▸ **Stored data**:
>>>
meiotic chromosome segregation
Saccharomyces cerevisiae S288C, Gene Ontology annotations

The process in which genetic material, in the form of chromosomes, is organized into specific structures and then physically separated and apportioned to two or more sets during M phase of the meiotic cell cycle.

Identifier: GO:0045132
Parent terms: is a nuclear chromosome segregation; is a meiotic cell cycle process; part of meiotic nuclear division
Child terms with annotated genes: distributive segregation (1); homologous chromosome segregation (41); meiotic sister chromatid segregation (9); meiotic chromosome separation (5); meiotic metaphase chromosome alignment (11); meiotic spindle assembly (1)
Aspect: biological process
Evidence codes: IBA biological aspect of ancestor; IEA electronic annotation; IMP mutant phenotype; NAS non-traceable author statement

Genes annotated directly (13):
- CSM2 (Csm2p): involved in, IMP PMID:11470404
- SGS1 (ATP-dependent DNA helicase SGS1): involved in, IMP PMID:7736577
- AMA1 (Ama1p): involved in, IMP PMID:23101628
- HRR25 (serine/threonine protein kinase HRR25): involved in, NAS PMID:16990132; IEA
- NUF2 (kinetochore-associated Ndc80 complex subunit NUF2): involved in, IBA
- LRS4 (Lrs4p): involved in, NAS PMID:16990132
- CSM3 (Csm3p): involved in, IMP PMID:11470404
- CSM4 (Csm4p): involved in, IMP PMID:11470404
- NUD1 (Nud1p): involved in, IMP PMID:16888627
- MAM1 (Mam1p): involved in, IMP PMID:11470404; NAS PMID:16990132
- AFT1 (DNA-binding transcription factor AFT1): involved in, IMP PMID:22157760
- SGO1 (Sgo1p): involved in, IEA
- CSM1 (Csm1p): involved in, IMP PMID:11470404; NAS PMID:16990132

Complexes and other annotated entities (1):
- Monopolin complex: involved in, NAS PMID:16990132

Further genes annotated to more specific terms (48):
- ZIP1 (Zip1p)
- SET1 (histone methyltransferase SET1)
- MMS22 (Mms22p)
- DSN1 (MIND complex subunit DSN1)
- NBL1 (borealin)
- MPS3 (Mps3p)
- CDC5 (polo kinase CDC5)
- DMC1 (recombinase DMC1)
- MSH5 (MutS family protein MSH5)
- NDJ1 (Ndj1p)
- HFM1 (DNA helicase)
- GMC2 (Gmc2p)
- ESP1 (separase)
- HOP2 (Hop2p)
- SCP160 (Scp160p)
- ECM11 (Ecm11p)
- IPL1 (aurora kinase)
- YCS4 (condensin subunit YCS4)
- MPS2 (Mps2p)
- PDS1 (securin)
- TUB1 (alpha-tubulin TUB1)
- RED1 (Red1p)
- ZIP2 (Zip2p)
- CDC28 (cyclin-dependent serine/threonine-protein kinase CDC28)
- CDC55 (protein phosphatase 2A regulatory subunit CDC55)
- CST9 (SUMO ligase CST9)
- IRC15 (Irc15p)
- KIP3 (tubulin-dependent ATPase KIP3)
- SPO16 (Spo16p)
- HED1 (Hed1p)
- SLI15 (Sli15p)
- IML3 (Iml3p)
- REC8 (Rec8p)
- MAD3 (Mad3p)
- YCG1 (condensin subunit YCG1)
- HOP1 (Hop1p)
- TUB3 (alpha-tubulin TUB3)
- KRE28 (Kre28p)
- BIR1 (survivin)
- CIN8 (kinesin motor protein CIN8)
- SMC3 (cohesin subunit SMC3)
- MND1 (Mnd1p)
- RDH54 (DNA-dependent ATPase RDH54)
- PDS5 (sister chromatid cohesion factor PDS5)
- CDC7 (serine/threonine protein kinase CDC7)
- SPO22 (Spo22p)
- SPO11 (DNA topoisomerase (ATP-hydrolyzing))
- RAD50 (MRX complex DNA-binding subunit)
<<<
▸ **Activity**: Among the lines above, please count those that contain the string "binding" and write the number by itself.

▸ **Expected answer**: 2